LITTLE ROCK, Ark. (AP) - Three weeks after saying he’d step down over ethics violations tied to his campaign and office spending, Arkansas Lt. Gov. Mark Darr made his resignation official on Friday.

Darr submitted his resignation letter to Secretary of State Mark Martin, stepping down in the wake of an $11,000 fine he received from the state Ethics Commission. Darr announced on Jan. 10 that would resign but hadn’t submitted a formal letter to Gov. Mike Beebe or any other officials.

“Effective February 1, 2014, I will resign from my position as the lieutenant governor of Arkansas,” Darr wrote in in the one-sentence letter, which was also sent to House Speaker Davy Carter and Senate President Michael Lamoureux. A spokesman for the secretary of state said he would distribute the letter to the other constitutional officers.

Darr agreed Dec. 30 to pay the $11,000 in fines imposed by the state Ethics Commission for 11 separate violations, including making personal use of more than $30,000 of his campaign funds.

Darr insisted that those violations, as well as improper spending a separate agency found on his state credit card, were unintentional, and had vowed to stay in office. He initially rebuffed calls to step down, but resigned after facing impeachment threats from Democrats and fellow Republicans in the Legislature.

Beebe had said he was unsure whether Darr’s resignation would be official without a formal letter. In announcing his decision to step down earlier this month, Darr called it a resignation letter “to the people of Arkansas, not an elected official.”

Darr’s office had later said he would follow all formal protocols for resigning, but stopped short of saying whether that would include an official letter. Darr’s resignation letter was dated Jan. 21, and a spokeswoman said the lieutenant governor had asked her to wait until Friday to submit it to Martin’s office.

Matt DeCample, a spokesman for Beebe, said the letter makes Darr’s resignation official.

Legislative leaders have said they’ll push for changing the state law to keep Darr’s office vacant for the rest of the year rather than hold a special election. State law requires the governor to call a special election within 150 days of declaring Darr’s office vacant, but lawmakers from both parties have said they’d prefer to keep the office unfilled since the general election will be in November.

Beebe said this week he’d sign into law legislation being drafted that would give him the discretion to not call a special election if the general election is within 11 months of the vacancy. The proposal is expected to be introduced for the session that begins Feb. 10.

The formal letter came a day after the Ethics Commission released its investigative report on Darr. In the report, investigators said Darr blamed the ethics violations that led to his resignation on “carelessness.”
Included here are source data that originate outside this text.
alpha-beta T cell activation
Mus musculus, Gene Ontology annotations

The change in morphology and behavior of an alpha-beta T cell resulting from exposure to a mitogen, cytokine, chemokine, cellular ligand, or an antigen for which it is specific.

Identifier: GO:0046631
Synonyms: alpha-beta T lymphocyte activation; alpha-beta T-cell activation; alpha-beta T-lymphocyte activation
Parent terms: is a T cell activation
Child terms with annotated genes: alpha-beta T cell activation involved in immune response (42); CD4-positive, alpha-beta T cell activation (73); CD8-positive, alpha-beta T cell activation (18); alpha-beta T cell differentiation (93); alpha-beta T cell proliferation (5); NK T cell activation (16)
Aspect: biological process
Evidence codes: IMP mutant phenotype; ISO sequence orthology

Genes annotated directly (3):
- Dock2 (dedicator of cyto-kinesis 2): acts upstream of or within, IMP PMID:12871644
- Ins1 (insulin I): involved in, ISO
- Ins2 (insulin II): involved in, ISO

Further genes annotated to more specific terms (124):
- Rc3h1 (RING CCCH (C3H) domains 1)
- Psap (prosaposin)
- Pdp2 (pyruvate dehydrogenase phosphatase catalytic subunit 2)
- Myc (Myc proto-oncogene, bHLH transcription factor)
- Pla2g2d (phospholipase A2, group IID)
- Spn (sialophorin)
- Nkg7 (natural killer cell group 7 sequence)
- Fut7 (fucosyltransferase 7)
- Men1 (multiple endocrine neoplasia 1)
- Ctsl (cathepsin L)
- Clec2i (C-type lectin domain family 2, member i)
- Il12b (interleukin 12b)
- Anxa1 (annexin A1)
- Clec4a1 (C-type lectin domain family 4, member a1)
- Tlr4 (toll-like receptor 4)
- Nfkbiz (nuclear factor of kappa light polypeptide gene enhancer in B cells inhibitor, zeta)
- Bcl2 (B cell leukemia/lymphoma 2)
- Irf1 (interferon regulatory factor 1)
- Mtor (mechanistic target of rapamycin kinase)
- Satb1 (special AT-rich sequence binding protein 1)
- Irf4 (interferon regulatory factor 4)
- Rc3h2 (ring finger and CCCH-type zinc finger domains 2)
- Bcl11b (B cell leukemia/lymphoma 11B)
- Il6ra (interleukin 6 receptor, alpha)
- Rorc (RAR-related orphan receptor gamma)
- Itk (IL2 inducible T cell kinase)
- Kctd9 (potassium channel tetramerisation domain containing 9)
- Il4 (interleukin 4)
- Foxp3 (forkhead box P3)
- Jak2 (Janus kinase 2)
- Traj18 (T cell receptor alpha joining 18)
- Stoml2 (stomatin (Epb7.2)-like 2)
- Stat6 (signal transducer and activator of transcription 6)
- Ifitm2 (interferon induced transmembrane protein 2)
- Tox (thymocyte selection-associated high mobility group box)
- H2-M3 (histocompatibility 2, M region locus 3)
- Clec2g (C-type lectin domain family 2, member g)
- Rpl22 (ribosomal protein L22)
- Pik3r1 (phosphoinositide-3-kinase regulatory subunit 1)
- Icosl (icos ligand)
- Tgfb1 (transforming growth factor, beta 1)
- Fosl2 (fos-like antigen 2)
- Syk (spleen tyrosine kinase)
- Gata3 (GATA binding protein 3)
- Atf2 (activating transcription factor 2)
- Il12rb1 (interleukin 12 receptor, beta 1)
- Foxp1 (forkhead box P1)
- Hmgb1 (high mobility group box 1)
- Clec4a2 (C-type lectin domain family 4, member a2)
- Ly9 (lymphocyte antigen 9)
- Lilrb4a (leukocyte immunoglobulin-like receptor, subfamily B, member 4A)
- Stat4 (signal transducer and activator of transcription 4)
- Cdr2 (cerebellar degeneration-related 2)
- Pax1 (paired box 1)
- Bcl3 (B cell leukemia/lymphoma 3)
- Slamf6 (SLAM family member 6)
- Relb (Relb proto-oncogene, NFKB subunit)
- Il12rb2 (interleukin 12 receptor, beta 2)
- Zbtb7b (zinc finger and BTB domain containing 7B)
- Tcirg1 (T cell, immune regulator 1, ATPase, H+ transporting, lysosomal V0 protein A3)
- Lgals3 (lectin, galactose binding, soluble 3)
- Rora (RAR-related orphan receptor alpha)
- Tbx21 (T-box 21)
- Entpd7 (ectonucleoside triphosphate diphosphohydrolase 7)
- Txk (TXK tyrosine kinase)
- Il18r1 (interleukin 18 receptor 1)
- Bag6 (BCL2-associated athanogene 6)
- Wdfy4 (WD repeat and FYVE domain containing 4)
- Zap70 (zeta-chain (TCR) associated protein kinase)
- Psmb11 (proteasome (prosome, macropain) subunit, beta type, 11)
- Eomes (eomesodermin)
- Clec4a4 (C-type lectin domain family 4, member a4)
- Rhoa (ras homolog family member A)
- Tnfsf8 (tumor necrosis factor (ligand) superfamily, member 8)
- Ifng (interferon gamma)
- Abl1 (Abl proto-oncogene 1, non-receptor tyrosine kinase)
- Tmem98 (transmembrane protein 98)
- Nkx2-3 (NK2 homeobox 3)
- Icos (inducible T cell co-stimulator)
- Abl2 (ABL proto-oncogene 2, non-receptor tyrosine kinase)
- Gpr183 (G protein-coupled receptor 183)
- Clec4a3 (C-type lectin domain family 4, member a3)
- Il6 (interleukin 6)
- Abcc1 (ATP-binding cassette, sub-family C member 1)
- Armc5 (armadillo repeat containing 5)
- Cd44 (CD44 antigen)
- Clec2f (C-type lectin domain family 2, member f)
- Ap3b1 (adaptor-related protein complex 3, beta 1 subunit)
- Otud5 (OTU domain containing 5)
- Lef1 (lymphoid enhancer binding factor 1)
- Kmt2a (lysine (K)-specific methyltransferase 2A)
- Il12a (interleukin 12a)
- Ascl2 (achaete-scute family bHLH transcription factor 2)
- Ptcra (pre T cell antigen receptor alpha)
- Ptger4 (prostaglandin E receptor 4 (subtype EP4))
- Cracr2a (calcium release activated channel regulator 2A)
- Batf (basic leucine zipper transcription factor, ATF-like)
- Braf (B-Raf proto-oncogene, serine/threonine kinase)
- Gpr18 (G protein-coupled receptor 18)
- Il21 (interleukin 21)
- Cebpb (CCAAT/enhancer binding protein beta)
- Sema4a (sema domain, immunoglobulin domain (Ig), transmembrane domain (TM) and short cytoplasmic domain, (semaphorin) 4A)
- Il10 (interleukin 10)
- Rsad2 (radical S-adenosyl methionine domain containing 2)
- Myb (Myb proto-oncogene, transcription factor)
- Cdh26 (cadherin-like 26)
- Blm (Bloom syndrome, RecQ like helicase)
- Elf4 (E74 like ETS transcription factor 4)
- Lck (lck proto-oncogene, Src family tyrosine kinase)
- Clec2e (C-type lectin domain family 2, member e)
- Tbk1 (TANK-binding kinase 1)
- Clec4f (C-type lectin domain family 4, member f)
- Clec2h (C-type lectin domain family 2, member h)
- Ifitm3 (interferon induced transmembrane protein 3)
- Igtp (interferon gamma induced GTPase)
- Gadd45g (growth arrest and DNA-damage-inducible 45 gamma)
- Clec2d (C-type lectin domain family 2, member d)
- Ncor1 (nuclear receptor co-repressor 1)
- Tcf7 (transcription factor 7, T cell specific)
- Atp7a (ATPase, copper transporting, alpha polypeptide)
- Stat3 (signal transducer and activator of transcription 3)
- Cd1d1 (CD1d1 antigen)
- Il15 (interleukin 15)
- Tnfsf4 (tumor necrosis factor (ligand) superfamily, member 4)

The report detailed more than $31,000 in campaign funds that Darr used on food, fuel and other personal items since taking office in 2011. Darr had loaned his campaign more than $170,000 in 2010, but the ethics commission said that spending the funds on personal items was not a legal way to retire that debt. The figure also includes more than $5,700 Darr spent after he retired the debt his campaign owed him.

“In essence, Mr. Darr spent $31,572.74 in campaign funds as they were his own,” the report said.